The Evolution Of GPGPU Computing
Tell me about CUDA, the "architecture," versus the "CUDA for C" compiler.
CUDA is the name of Nvidia’s parallel computing hardware architecture. Nvidia provides a complete toolkit for programming the CUDA architecture that includes the compiler, debugger, profiler, libraries, and other information developers need to deliver production-quality products that use the CUDA architecture. The CUDA architecture also supports standard languages (C with CUDA extensions and Fortran with CUDA extensions) and APIs for GPU computing, such as OpenCL and DirectX Compute.
This diagram may help:
With OpenCL, you gain the advantage of cross-platform support, but lose automated tools, such as memory management, that are found with CUDA. It seems that as a scientist, you'd want to decrease your startup development costs, but at the same time, you'd want support for multiple platforms. What's the best way to reconcile this challenge?
There are certainly compromises that have to be made to provide a cross vendor/platform solution. Nvidia has worked from the beginning with Apple and the OpenCL working group to make sure OpenCL provides a great driver-level API layer for GPU computing, especially for Nvidia hardware. Furthermore, we will certainly provide extensions to further enable Nvidia GPU’s with OpenCL.
Nvidia is also constantly improving our C compiler and development environment for Nvidia GPUs. We have a few simple extensions to C in order to enable our GPUs. If Fortran is more your preference, there is a Fortran compiler also available.
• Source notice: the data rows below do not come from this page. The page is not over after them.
Pathway: Alanine, aspartate and glutamate metabolism - Fructobacillus americanaquae
KEGG pathway fru00250
Organism: Fructobacillus americanaquae (Prokaryotes > Bacteria > Bacilli > Fructobacillus)
Class: Metabolism > Amino acid metabolism

## Reactions
- L-Glutamate => L-Glutamine. ATP + L-Glutamate + Ammonia <=> ADP + Orthophosphate + L-Glutamine (R00253, EC 6.3.1.2). Catalysed by glutamine synthetase: glnA (M3M36_06620).
- L-Glutamine => Ammonia + L-Glutamate. L-Glutamine + H2O <=> L-Glutamate + Ammonia (R00256, EC 3.5.1.2, 6.3.5.5). Catalysed by carbamoyl-phosphate synthase large subunit: M3M36_01290, carB (M3M36_05875); carbamoyl-phosphate synthase small subunit: M3M36_01295, M3M36_05870; phosphoribosylformylglycinamidine synthase subunit PurQ / glutaminase: purQ (M3M36_03660).
- L-Glutamine => Carbamoyl phosphate. 2 ATP + L-Glutamine + HCO3- + H2O <=> 2 ADP + Orthophosphate + L-Glutamate + Carbamoyl phosphate (R00575, EC 6.3.5.5). Catalysed by carbamoyl-phosphate synthase large subunit: M3M36_01290, carB; carbamoyl-phosphate synthase small subunit: M3M36_01295, M3M36_05870.
- L-Glutamine => D-Glucosamine 6-phosphate. L-Glutamine + D-Fructose 6-phosphate <=> L-Glutamate + D-Glucosamine 6-phosphate (R00768, EC 2.6.1.16). Catalysed by glutamine---fructose-6-phosphate transaminase (isomerizing): glmS (M3M36_06540).
- L-Glutamine => 5-Phosphoribosylamine. 5-Phosphoribosylamine + Diphosphate + L-Glutamate <=> L-Glutamine + 5-Phospho-alpha-D-ribose 1-diphosphate + H2O (R01072, EC 2.4.2.14). Catalysed by amidophosphoribosyltransferase: purF (M3M36_03650).
- L-Asparagine => L-Aspartate. L-Asparagine + H2O <=> L-Aspartate + Ammonia (R00485, EC 3.5.1.1). Catalysed by L-asparaginase: M3M36_00470.
- L-Aspartate => N6-(1,2-Dicarboxyethyl)-AMP. GTP + IMP + L-Aspartate <=> GDP + Orthophosphate + N6-(1,2-Dicarboxyethyl)-AMP (R01135, EC 6.3.4.4). Catalysed by adenylosuccinate synthase: M3M36_00910.
- N6-(1,2-Dicarboxyethyl)-AMP => Fumarate. N6-(1,2-Dicarboxyethyl)-AMP <=> Fumarate + AMP (R01083, EC 4.3.2.2). Catalysed by adenylosuccinate lyase: purB (M3M36_00905).
- L-Aspartate => N-Carbamoyl-L-aspartate. Carbamoyl phosphate + L-Aspartate <=> Orthophosphate + N-Carbamoyl-L-aspartate (R01397, EC 2.1.3.2). Catalysed by aspartate carbamoyltransferase catalytic subunit: M3M36_05860.
- L-Aspartate => N-(L-Arginino)succinate. ATP + L-Citrulline + L-Aspartate <=> AMP + Diphosphate + N-(L-Arginino)succinate (R01954, EC 6.3.4.5). Catalysed by argininosuccinate synthase: M3M36_03570.
- N-(L-Arginino)succinate => Fumarate. N-(L-Arginino)succinate <=> Fumarate + L-Arginine (R01086, EC 4.3.2.1). Catalysed by argininosuccinate lyase: argH (M3M36_03565).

With the introduction of Microsoft’s Windows 7 this fall, users and developers will have access to the DirectCompute API, which shares many concepts with our C extensions. Nvidia seeded a DirectCompute driver to key developers last December. These are the added advantages to choosing Nvidia hardware; we support all major languages and API’s.
Your work with GPUs started in the GeForce 5 era, and we're now several generations later. Obviously, the newer stuff is faster, but what new capabilities have been introduced over this time period (i.e. IEEE-754 compliance)? What can we do now that we couldn't do before?
Early programmable GPUs were basic floating point-only programmable processors. No integer or bit operations, no general access to GPU memory, no communication between neighboring processors. The first main innovation was to provide the hardware needed for supporting C, which includes full pointer support and native data types.
Another key innovation was the addition of dedicated, on-chip shared memory, which allows processors to intercommunicate and share results, greatly improving the efficiency of the algorithms. In addition, it offered programmers a place to temporarily store and process data close to the processor, rather than going all the way out to off-chip DRAMs. Shared memory improved our signal processing library by 20x over a similar OpenGL implementation.
Finally the addition of double-precision floating point hardware also signified a key step toward GPUs as a true high performance computing product, enabling applications that required extended precision numerics. It should also be noted that memory speed and on-board memory size improvements (up to 4GB per processor and 16GB for our Tesla 1U server) has increased the scale of problems an Nvidia GPU can tackle.
What about the compiler? What kind of optimizations and innovations have been added over time?
Very early on, we recognized that we needed to build a world-class compiler solution. GPU computing programs tend to be much larger, more complex, and benefit from more complex optimization. Our competition (the CPU) had almost 40 years to get it right. Our C compiler is based on technologies from the Edison Design Group, who has been making C compilers for 20 years, and the Open64 compiler core, which was originally designed for the Itanium processor. Our compiler technology, combined with the world-class compiler team we’ve assembled, is a key part of Nvidia’s success.
Currently, most GPUs are very fast with single precision math, but less quick with double precision math. Will GPUs still provide "better than CPU" cost/performance if it weren't for the economies of scale? That is, could you make a special double precision-optimized GPU while still keeping costs low?
As the market for GPU computing clearly continues to grow, I think you will see more areas invested in double precision arithmetic. Our double precision hardware released last year was only the starting point for what I imagine will be a growing investment in GPU computing from both the industry and Nvidia.
What is your impression of Intel's Larabee? AMD's Stream Architecture? Cell? Zii?
My view of Larabee is that it is a great validation of what the GPU has achieved and an acceptance of the limitations the CPU. Where CPUs have tried to take a legacy sequential programming model and squeeze out every last bit of parallelism, GPUs were created for 3D rendering, an embarrassingly parallel application. Massive parallelism is a part of the GPU’s core programming model.
In the end, it is the accessibility and productivity of a programming model that will take an architecture from a novelty to a success. We are all competing against a mountain of legacy code. We’ve focused on making Nvidia GPUs extremely easy to obtain orders of magnitude speedups with a familiar and simple programming model.